Looking at the code, an ACL argument would always appear to be included in the functions that write the objects:

      def self.upload_file(s3_client, bucket_name, app_directory, file_name, file_data, acl, server_side_encryption, download_endpoint, download_endpoint_replacement_regex)


        if app_directory
          file_name = "#{app_directory}/#{file_name}"
        end


        bucket = Aws::S3::Bucket.new(bucket_name, client: s3_client)
        details = {
          acl: acl,
          key: file_name,
          body: file_data,
          content_type: MIME::Types.type_for(File.extname(file_name)).first.to_s
        }
        details = details.merge(server_side_encryption: server_side_encryption) if server_side_encryption.length > 0
        obj = bucket.put_object(details)

And the acl argument appears to be defaulted to public-read. So, that ACL gets placed on the PutObject call, and fails because the AWS API will fail PutObject calls with x-amz-acl set when they're going to a bucket that has ACLs disabled. When ACLs are disabled on the bucket, the call to write the object must either have bucket-owner-full-control set as the acl or do not specify one at all:

If the bucket that you're uploading objects to uses the bucket owner enforced setting for S3 Object Ownership, ACLs are disabled and no longer affect permissions. Buckets that use this setting only accept PUT requests that don't specify an ACL or PUT requests that specify bucket owner full control ACLs, such as the bucket-owner-full-control canned ACL or an equivalent form of this ACL expressed in the XML format. PUT requests that contain other ACLs (for example, custom grants to certain AWS accounts) fail and return a 400 error with the error code AccessControlListNotSupported. For more information, see Controlling ownership of objects and disabling ACLs in the Amazon S3 User Guide.

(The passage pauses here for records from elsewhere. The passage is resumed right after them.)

RHEA:57336: 3-O-[beta-D-GlcA-(1->3)-beta-D-Xyl-(1->4)-Rib-ol-P-Rib-ol-P-3-beta-D-GalNAc-(1->3)-beta-D-GlcNAc-(1->4)-(O-6-P-alpha-D-Man)]-Thr-[protein] + UDP-alpha-D-xylose = 3-O-[alpha-D-Xyl-(1->3)-beta-D-GlcA-(1->4)-beta-D-Xyl-(1->4)-Rib-ol-P-Rib-ol-P-3-beta-D-GalNAc-(1->3)-beta-D-GlcNAc-(1->4)-(O-6-P-alpha-D-Man)]-Thr-[protein] + UDP + H(+)

Left side:
- 3-O-[beta-D-GlcA-(1->3)-beta-D-Xyl-(1->4)-Rib-ol-P-Rib-ol-P-3-beta-D-GalNAc-(1->3)-beta-D-GlcNAc-(1->4)-(O-6-P-alpha-D-Man)]-Thr-[protein]: GENERIC:17482; reactive part 3-O-[beta-D-GlcA-(1->3)-beta-D-Xyl-(1->4)-Rib-ol-P-Rib-ol-P-3-beta-D-GalNAc-(1->3)-beta-D-GlcNAc-(1->4)-O-6-P-alpha-D-Man]-L-threonine residue (CHEBI:177336)
- UDP-alpha-D-xylose [UDP-α-D-xylose(2−)]: CHEBI:57632; formula C14H20N2O16P2, charge -2; SMILES O=c1ccn([C@@H]2O[C@H](COP(=O)([O-])OP(=O)([O-])O[C@H]3OC[C@@H](O)[C@H](O)[C@H]3O)[C@@H](O)[C@H]2O)c(=O)[nH]1
Right side:
- 3-O-[alpha-D-Xyl-(1->3)-beta-D-GlcA-(1->4)-beta-D-Xyl-(1->4)-Rib-ol-P-Rib-ol-P-3-beta-D-GalNAc-(1->3)-beta-D-GlcNAc-(1->4)-(O-6-P-alpha-D-Man)]-Thr-[protein]: GENERIC:17483; reactive part 3-O-[alpha-D-Xyl-(1->3)-beta-D-GlcA-(1->4)-beta-D-Xyl-(1->4)-Rib-ol-P-Rib-ol-P-3-beta-D-GalNAc-(1->3)-beta-D-GlcNAc-(1->4)-O-6-P-alpha-D-Man]-L-threonine residue (CHEBI:177352)
- UDP [UDP(3−)]: CHEBI:58223; formula C9H11N2O12P2, charge -3; SMILES O=c1ccn([C@@H]2O[C@H](COP(=O)([O-])OP(=O)([O-])[O-])[C@@H](O)[C@H]2O)c(=O)[nH]1
- H(+) [hydron]: CHEBI:15378; formula H, charge 1; SMILES [H+]
Reaction SMILES (left to right): *N[C@H](C(*)=O)[C@@H](C)O[C@H]1O[C@H](COP(=O)([O-])[O-])[C@@H](O[C@@H]2O[C@H](CO)[C@@H](O)[C@H](O[C@@H]3O[C@H](CO)[C@H](O)[C@H](OP(=O)([O-])OC[C@@H](O)[C@@H](O)[C@@H](O)COP(=O)([O-])OC[C@@H](O[C@@H]4OC[C@@H](O[C@@H]5O[C@H](C(=O)[O-])[C@@H](O)[C@H](O)[C@H]5O)[C@H](O)[C@H]4O)[C@@H](O)[C@@H](O)CO)[C@H]3NC(C)=O)[C@H]2NC(C)=O)[C@H](O)[C@@H]1O.O=C1C=CN([C@@H]2O[C@H](COP(=O)([O-])OP(=O)([O-])O[C@H]3OC[C@@H](O)[C@H](O)[C@H]3O)[C@@H](O)[C@H]2O)C(=O)N1>>*N[C@H](C(*)=O)[C@@H](C)O[C@H]1O[C@H](COP(=O)([O-])[O-])[C@@H](O[C@@H]2O[C@H](CO)[C@@H](O)[C@H](O[C@@H]3O[C@H](CO)[C@H](O)[C@H](OP(=O)([O-])OC[C@@H](O)[C@@H](O)[C@@H](O)COP(=O)([O-])OC[C@@H](O[C@@H]4OC[C@@H](O[C@@H]5O[C@H](C(=O)[O-])[C@@H](O)[C@H](O[C@H]6OC[C@@H](O)[C@H](O)[C@H]6O)[C@H]5O)[C@H](O)[C@H]4O)[C@@H](O)[C@@H](O)CO)[C@H]3NC(C)=O)[C@H]2NC(C)=O)[C@H](O)[C@@H]1O.O=C1C=CN([C@@H]2O[C@H](COP(=O)([O-])OP(=O)([O-])[O-])[C@@H](O)[C@H]2O)C(=O)N1.[H+]
Status: approved, chemically balanced.
Cross-references: MetaCyc RXN-19404; KEGG R12297

Enzymes curated in Swiss-Prot (11 proteins, 6 organisms):
- Homo sapiens (Human): LARGE1, Xylosyl- and glucuronyltransferase LARGE1 (O95461; physiological direction left-to-right; experimental; PMID:22223806, PMID:23125099, PMID:25279697, PMID:25279699); LARGE2, Xylosyl- and glucuronyltransferase LARGE2 (Q8N3Y3; physiological direction left-to-right; by similarity)
- Mus musculus (Mouse): Large2, Xylosyl- and glucuronyltransferase LARGE2 (Q5XPT3; physiological direction left-to-right; experimental; PMID:23125099, PMID:23135544); Large1, Xylosyl- and glucuronyltransferase LARGE1 (Q9Z1M7; physiological direction left-to-right; by similarity)
- Danio rerio (Zebrafish) (Brachydanio rerio): large2, Xylosyl- and glucuronyltransferase LARGE2s (Q66PG1; physiological direction left-to-right; by similarity); large1, Xylosyl- and glucuronyltransferase LARGE1 (Q66PG2; physiological direction left-to-right; by similarity)
- Gallus gallus (Chicken): LARGE1, Xylosyl- and glucuronyltransferase LARGE1 (Q66PG3; physiological direction left-to-right; by similarity); LARGE2, Xylosyl- and glucuronyltransferase LARGE2s (Q66PG4; physiological direction left-to-right; by similarity)
- Rattus norvegicus (Rat): Large2, Xylosyl- and glucuronyltransferase LARGE2 (Q6P7A1; physiological direction left-to-right; by similarity)
- Xenopus laevis (African clawed frog): large2-b, Xylosyl- and glucuronyltransferase LARGE2s (Q32NJ7; physiological direction left-to-right; by similarity); large2-a, Xylosyl- and glucuronyltransferase LARGE2s (Q6PA90; physiological direction left-to-right; by similarity)

Literature: PMID:23125099, PMID:22223806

I'd argue something in this plugin code needs to change to reflect the current "default" of S3 bucket ACL configuration. I probably wouldn't go so far as to just alter the default to be bucket-owner-full-control all the time or defaulting to no ACL being passed to the PutObject call - mostly due to backward compatibility concerns. Based on what I see, it might be possible to to check the ACL status of the bucket and conditionally override the passed-in ACL with bucket-owner-full-control or an empty string.